------ Records for the task ------

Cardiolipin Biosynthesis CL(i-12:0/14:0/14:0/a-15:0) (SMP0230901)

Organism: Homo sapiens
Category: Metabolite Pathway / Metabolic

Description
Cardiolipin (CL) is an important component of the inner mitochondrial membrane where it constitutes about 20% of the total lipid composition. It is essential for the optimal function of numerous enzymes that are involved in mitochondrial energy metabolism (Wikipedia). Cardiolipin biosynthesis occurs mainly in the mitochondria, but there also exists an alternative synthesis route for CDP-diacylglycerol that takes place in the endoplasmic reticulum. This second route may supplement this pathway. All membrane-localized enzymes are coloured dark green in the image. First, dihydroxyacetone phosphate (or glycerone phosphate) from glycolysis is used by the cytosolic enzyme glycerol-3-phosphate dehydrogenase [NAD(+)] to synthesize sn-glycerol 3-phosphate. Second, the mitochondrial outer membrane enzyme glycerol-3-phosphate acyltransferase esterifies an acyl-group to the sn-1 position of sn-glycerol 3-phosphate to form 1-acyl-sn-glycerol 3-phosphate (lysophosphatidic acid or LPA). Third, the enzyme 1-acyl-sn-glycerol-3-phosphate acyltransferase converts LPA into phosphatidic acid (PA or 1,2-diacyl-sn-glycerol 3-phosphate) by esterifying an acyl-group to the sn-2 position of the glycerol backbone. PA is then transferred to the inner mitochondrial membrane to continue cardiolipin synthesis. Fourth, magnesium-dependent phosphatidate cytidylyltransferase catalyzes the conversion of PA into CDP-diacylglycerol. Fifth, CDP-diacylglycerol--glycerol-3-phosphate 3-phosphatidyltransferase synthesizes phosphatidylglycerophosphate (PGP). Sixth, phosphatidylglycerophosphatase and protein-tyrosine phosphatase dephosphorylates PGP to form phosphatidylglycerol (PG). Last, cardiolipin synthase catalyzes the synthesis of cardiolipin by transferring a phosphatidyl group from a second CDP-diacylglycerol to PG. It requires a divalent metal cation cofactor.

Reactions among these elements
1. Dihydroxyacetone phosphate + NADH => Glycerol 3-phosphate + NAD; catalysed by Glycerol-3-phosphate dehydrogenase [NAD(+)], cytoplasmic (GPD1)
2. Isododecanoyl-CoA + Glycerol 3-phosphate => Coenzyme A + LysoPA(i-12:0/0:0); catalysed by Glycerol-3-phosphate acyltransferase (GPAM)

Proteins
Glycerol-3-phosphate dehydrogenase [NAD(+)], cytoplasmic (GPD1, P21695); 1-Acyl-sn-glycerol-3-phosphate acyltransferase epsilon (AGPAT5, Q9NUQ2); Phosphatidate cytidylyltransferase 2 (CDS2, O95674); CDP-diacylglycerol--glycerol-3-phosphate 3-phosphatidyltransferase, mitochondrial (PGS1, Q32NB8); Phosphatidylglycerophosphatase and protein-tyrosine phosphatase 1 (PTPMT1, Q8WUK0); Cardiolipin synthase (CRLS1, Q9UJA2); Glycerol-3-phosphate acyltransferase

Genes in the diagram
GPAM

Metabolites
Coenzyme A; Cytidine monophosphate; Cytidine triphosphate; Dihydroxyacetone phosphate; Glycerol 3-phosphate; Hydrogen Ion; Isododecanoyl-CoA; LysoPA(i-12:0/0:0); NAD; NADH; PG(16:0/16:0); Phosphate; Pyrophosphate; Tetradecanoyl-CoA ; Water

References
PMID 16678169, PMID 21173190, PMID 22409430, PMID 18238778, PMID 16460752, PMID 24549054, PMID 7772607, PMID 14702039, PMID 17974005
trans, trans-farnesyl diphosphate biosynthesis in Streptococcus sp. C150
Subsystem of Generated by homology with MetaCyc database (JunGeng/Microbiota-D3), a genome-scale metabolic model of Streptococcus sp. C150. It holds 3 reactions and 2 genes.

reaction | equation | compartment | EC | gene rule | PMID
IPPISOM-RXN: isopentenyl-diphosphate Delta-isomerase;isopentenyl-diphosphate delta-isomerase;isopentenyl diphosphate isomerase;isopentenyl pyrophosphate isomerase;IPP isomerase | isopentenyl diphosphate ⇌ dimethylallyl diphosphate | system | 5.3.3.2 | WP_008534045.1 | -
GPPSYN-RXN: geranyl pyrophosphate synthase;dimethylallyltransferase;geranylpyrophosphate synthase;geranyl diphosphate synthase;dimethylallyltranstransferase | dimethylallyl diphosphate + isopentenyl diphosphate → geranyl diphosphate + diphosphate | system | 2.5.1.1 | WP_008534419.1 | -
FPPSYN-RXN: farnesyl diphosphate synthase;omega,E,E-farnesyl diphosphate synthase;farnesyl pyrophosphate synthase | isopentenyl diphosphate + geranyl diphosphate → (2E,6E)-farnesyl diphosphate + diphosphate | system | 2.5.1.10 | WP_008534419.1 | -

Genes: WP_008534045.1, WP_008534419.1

------

* [Task directions] Give back the full listing above, exactly as it reads.

* [Exercise answer]
Cardiolipin Biosynthesis CL(i-12:0/14:0/14:0/a-15:0) (SMP0230901)

Organism: Homo sapiens
Category: Metabolite Pathway / Metabolic

Description
Cardiolipin (CL) is an important component of the inner mitochondrial membrane where it constitutes about 20% of the total lipid composition. It is essential for the optimal function of numerous enzymes that are involved in mitochondrial energy metabolism (Wikipedia). Cardiolipin biosynthesis occurs mainly in the mitochondria, but there also exists an alternative synthesis route for CDP-diacylglycerol that takes place in the endoplasmic reticulum. This second route may supplement this pathway. All membrane-localized enzymes are coloured dark green in the image. First, dihydroxyacetone phosphate (or glycerone phosphate) from glycolysis is used by the cytosolic enzyme glycerol-3-phosphate dehydrogenase [NAD(+)] to synthesize sn-glycerol 3-phosphate. Second, the mitochondrial outer membrane enzyme glycerol-3-phosphate acyltransferase esterifies an acyl-group to the sn-1 position of sn-glycerol 3-phosphate to form 1-acyl-sn-glycerol 3-phosphate (lysophosphatidic acid or LPA). Third, the enzyme 1-acyl-sn-glycerol-3-phosphate acyltransferase converts LPA into phosphatidic acid (PA or 1,2-diacyl-sn-glycerol 3-phosphate) by esterifying an acyl-group to the sn-2 position of the glycerol backbone. PA is then transferred to the inner mitochondrial membrane to continue cardiolipin synthesis. Fourth, magnesium-dependent phosphatidate cytidylyltransferase catalyzes the conversion of PA into CDP-diacylglycerol. Fifth, CDP-diacylglycerol--glycerol-3-phosphate 3-phosphatidyltransferase synthesizes phosphatidylglycerophosphate (PGP). Sixth, phosphatidylglycerophosphatase and protein-tyrosine phosphatase dephosphorylates PGP to form phosphatidylglycerol (PG). Last, cardiolipin synthase catalyzes the synthesis of cardiolipin by transferring a phosphatidyl group from a second CDP-diacylglycerol to PG. It requires a divalent metal cation cofactor.

Reactions among these elements
1. Dihydroxyacetone phosphate + NADH => Glycerol 3-phosphate + NAD; catalysed by Glycerol-3-phosphate dehydrogenase [NAD(+)], cytoplasmic (GPD1)
2. Isododecanoyl-CoA + Glycerol 3-phosphate => Coenzyme A + LysoPA(i-12:0/0:0); catalysed by Glycerol-3-phosphate acyltransferase (GPAM)

Proteins
Glycerol-3-phosphate dehydrogenase [NAD(+)], cytoplasmic (GPD1, P21695); 1-Acyl-sn-glycerol-3-phosphate acyltransferase epsilon (AGPAT5, Q9NUQ2); Phosphatidate cytidylyltransferase 2 (CDS2, O95674); CDP-diacylglycerol--glycerol-3-phosphate 3-phosphatidyltransferase, mitochondrial (PGS1, Q32NB8); Phosphatidylglycerophosphatase and protein-tyrosine phosphatase 1 (PTPMT1, Q8WUK0); Cardiolipin synthase (CRLS1, Q9UJA2); Glycerol-3-phosphate acyltransferase

Genes in the diagram
GPAM

Metabolites
Coenzyme A; Cytidine monophosphate; Cytidine triphosphate; Dihydroxyacetone phosphate; Glycerol 3-phosphate; Hydrogen Ion; Isododecanoyl-CoA; LysoPA(i-12:0/0:0); NAD; NADH; PG(16:0/16:0); Phosphate; Pyrophosphate; Tetradecanoyl-CoA ; Water

References
PMID 16678169, PMID 21173190, PMID 22409430, PMID 18238778, PMID 16460752, PMID 24549054, PMID 7772607, PMID 14702039, PMID 17974005
trans, trans-farnesyl diphosphate biosynthesis in Streptococcus sp. C150
Subsystem of Generated by homology with MetaCyc database (JunGeng/Microbiota-D3), a genome-scale metabolic model of Streptococcus sp. C150. It holds 3 reactions and 2 genes.

reaction | equation | compartment | EC | gene rule | PMID
IPPISOM-RXN: isopentenyl-diphosphate Delta-isomerase;isopentenyl-diphosphate delta-isomerase;isopentenyl diphosphate isomerase;isopentenyl pyrophosphate isomerase;IPP isomerase | isopentenyl diphosphate ⇌ dimethylallyl diphosphate | system | 5.3.3.2 | WP_008534045.1 | -
GPPSYN-RXN: geranyl pyrophosphate synthase;dimethylallyltransferase;geranylpyrophosphate synthase;geranyl diphosphate synthase;dimethylallyltranstransferase | dimethylallyl diphosphate + isopentenyl diphosphate → geranyl diphosphate + diphosphate | system | 2.5.1.1 | WP_008534419.1 | -
FPPSYN-RXN: farnesyl diphosphate synthase;omega,E,E-farnesyl diphosphate synthase;farnesyl pyrophosphate synthase | isopentenyl diphosphate + geranyl diphosphate → (2E,6E)-farnesyl diphosphate + diphosphate | system | 2.5.1.10 | WP_008534419.1 | -

Genes: WP_008534045.1, WP_008534419.1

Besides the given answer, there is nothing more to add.